◆ What this task involves
What you give back must match the data below character for character.

Collected data entries
EPlTAEG00000004529, Traes_7DL_2AB5085D4, Traes_2AL_6162A036E, Traes_6BL_9BFF0AEE2, TRAES3BF186900040CFD_g, Traes_7AS_C73EFD021, Traes_3DS_EF810B2CE, Traes_6DL_A9DD8EEDB, EPlTAEG00000005616, Traes_7DL_6D3662D48, EPlTAEG00000009678, EPlTAEG00000003917, TRAES3BF035100010CFD_g, Traes_6AL_B2256B77F, Traes_6AL_7B0512B64, Traes_2AS_46689D86C, Traes_7AL_F1BC5F609, Traes_7BL_D469A2393, Traes_7DS_7C57EFC81, Traes_4BS_03C92B3D7, Traes_4AL_B00E23B2D, Traes_2BL_59745D5FF, Traes_7AL_356F6FF0E, Traes_4BS_615DE1514, Traes_2AL_214E52293,
Traes_4BL_5E43759A4, Traes_6BS_4C1256D0E, Traes_7AL_649E6547F, TRAES3BF027700010CFD_g, Traes_4AL_3E480794D, Traes_7AL_04AC707A6, Traes_4DL_A3860F7BD, Traes_4DL_6C6322F93, Traes_6BL_A22EF1825, Traes_2DS_F37207649, Traes_1BL_EEB8BBB6B, Traes_1DS_1DD3D79CD, EPlTAEG00000000830, Traes_2BL_1602CDCD2, TRAES3BF046100050CFD_g, Traes_1DL_97C3D29AF, Traes_2DS_206FB0C57, Traes_4AL_EEB8BBB6B, Traes_5BL_B30CB3710, TRAES3BF091100240CFD_g, Traes_4AS_880EB5A99, Traes_6AL_E1B7D08BE, Traes_2AL_689367A23, Traes_5BL_D85C0EF26, TRAES3BF013900010CFD_g,
Traes_6DS_293B9631C, Traes_1BL_A302ED3E7, Traes_1BS_EEB8BBB6B, Traes_5BL_917DF323B, Traes_2BL_D49586D57, Traes_2AL_097BADCFE, Traes_7DS_7D26AC6FD, Traes_5DL_ABE67F1AD, Traes_7DL_02C0A73A5, Traes_4DL_82761E00C, Traes_2BS_EEB8BBB6B, Traes_1BS_E72B7E4BF, Traes_1AS_EEB8BBB6B, Traes_4DS_2797D23311, Traes_4BL_EEB8BBB6B, Traes_6DL_6CD63E299, Traes_6BL_D2DF38E7B, Traes_3B_0A9908AE4, Traes_2BS_5497C0A63, EPlTAEG00000002802, Traes_2BL_AFA6233FF, Traes_7DL_30B685267, Traes_2DL_DFE834534, Traes_6AL_0972B17B9, Traes_6DL_3FF8CE8E9,
Traes_4DS_8DA279F0E, Traes_2BL_C467B516F, Traes_4DL_FF6FE9998, Traes_2AL_5C7E76139, Traes_1BL_6977F09C51, Traes_2AL_FD0289F18, Traes_2BL_C6677B603, Traes_2BS_E63580979, Traes_1BL_AB69696C8, Traes_7AL_5D0B9CFBB, Traes_2AS_B1F888C12, EPlTAEG00000009195, Traes_7DL_5AFCF968A, Traes_2AL_277FA4997, Traes_2DL_7BD6D9C1D, Traes_6DL_DB1546316, Traes_4AL_CF95F8A58, EPlTAEG00000006121, Traes_5DS_36DBBAD1C, Traes_2AS_4407C98D7, Traes_2DL_91E53D238, Traes_4DL_F09EC6C26, Traes_2DL_EDAEA1357, Traes_2DL_25FD0FFB4, TRAES3BF083200010CFD_g,
Traes_7AL_478E4EFEB, TRAES3BF132500010CFD_g, Traes_5BL_4002B5518, Traes_4DS_0490170D0, Traes_1BL_7905E5D6E, Traes_2AL_783E45B6F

◆ Task answer
EPlTAEG00000004529, Traes_7DL_2AB5085D4, Traes_2AL_6162A036E, Traes_6BL_9BFF0AEE2, TRAES3BF186900040CFD_g, Traes_7AS_C73EFD021, Traes_3DS_EF810B2CE, Traes_6DL_A9DD8EEDB, EPlTAEG00000005616, Traes_7DL_6D3662D48, EPlTAEG00000009678, EPlTAEG00000003917, TRAES3BF035100010CFD_g, Traes_6AL_B2256B77F, Traes_6AL_7B0512B64, Traes_2AS_46689D86C, Traes_7AL_F1BC5F609, Traes_7BL_D469A2393, Traes_7DS_7C57EFC81, Traes_4BS_03C92B3D7, Traes_4AL_B00E23B2D, Traes_2BL_59745D5FF, Traes_7AL_356F6FF0E, Traes_4BS_615DE1514, Traes_2AL_214E52293,
Traes_4BL_5E43759A4, Traes_6BS_4C1256D0E, Traes_7AL_649E6547F, TRAES3BF027700010CFD_g, Traes_4AL_3E480794D, Traes_7AL_04AC707A6, Traes_4DL_A3860F7BD, Traes_4DL_6C6322F93, Traes_6BL_A22EF1825, Traes_2DS_F37207649, Traes_1BL_EEB8BBB6B, Traes_1DS_1DD3D79CD, EPlTAEG00000000830, Traes_2BL_1602CDCD2, TRAES3BF046100050CFD_g, Traes_1DL_97C3D29AF, Traes_2DS_206FB0C57, Traes_4AL_EEB8BBB6B, Traes_5BL_B30CB3710, TRAES3BF091100240CFD_g, Traes_4AS_880EB5A99, Traes_6AL_E1B7D08BE, Traes_2AL_689367A23, Traes_5BL_D85C0EF26, TRAES3BF013900010CFD_g,
Traes_6DS_293B9631C, Traes_1BL_A302ED3E7, Traes_1BS_EEB8BBB6B, Traes_5BL_917DF323B, Traes_2BL_D49586D57, Traes_2AL_097BADCFE, Traes_7DS_7D26AC6FD, Traes_5DL_ABE67F1AD, Traes_7DL_02C0A73A5, Traes_4DL_82761E00C, Traes_2BS_EEB8BBB6B, Traes_1BS_E72B7E4BF, Traes_1AS_EEB8BBB6B, Traes_4DS_2797D23311, Traes_4BL_EEB8BBB6B, Traes_6DL_6CD63E299, Traes_6BL_D2DF38E7B, Traes_3B_0A9908AE4, Traes_2BS_5497C0A63, EPlTAEG00000002802, Traes_2BL_AFA6233FF, Traes_7DL_30B685267, Traes_2DL_DFE834534, Traes_6AL_0972B17B9, Traes_6DL_3FF8CE8E9,
Traes_4DS_8DA279F0E, Traes_2BL_C467B516F, Traes_4DL_FF6FE9998, Traes_2AL_5C7E76139, Traes_1BL_6977F09C51, Traes_2AL_FD0289F18, Traes_2BL_C6677B603, Traes_2BS_E63580979, Traes_1BL_AB69696C8, Traes_7AL_5D0B9CFBB, Traes_2AS_B1F888C12, EPlTAEG00000009195, Traes_7DL_5AFCF968A, Traes_2AL_277FA4997, Traes_2DL_7BD6D9C1D, Traes_6DL_DB1546316, Traes_4AL_CF95F8A58, EPlTAEG00000006121, Traes_5DS_36DBBAD1C, Traes_2AS_4407C98D7, Traes_2DL_91E53D238, Traes_4DL_F09EC6C26, Traes_2DL_EDAEA1357, Traes_2DL_25FD0FFB4, TRAES3BF083200010CFD_g,
Traes_7AL_478E4EFEB, TRAES3BF132500010CFD_g, Traes_5BL_4002B5518, Traes_4DS_0490170D0, Traes_1BL_7905E5D6E, Traes_2AL_783E45B6F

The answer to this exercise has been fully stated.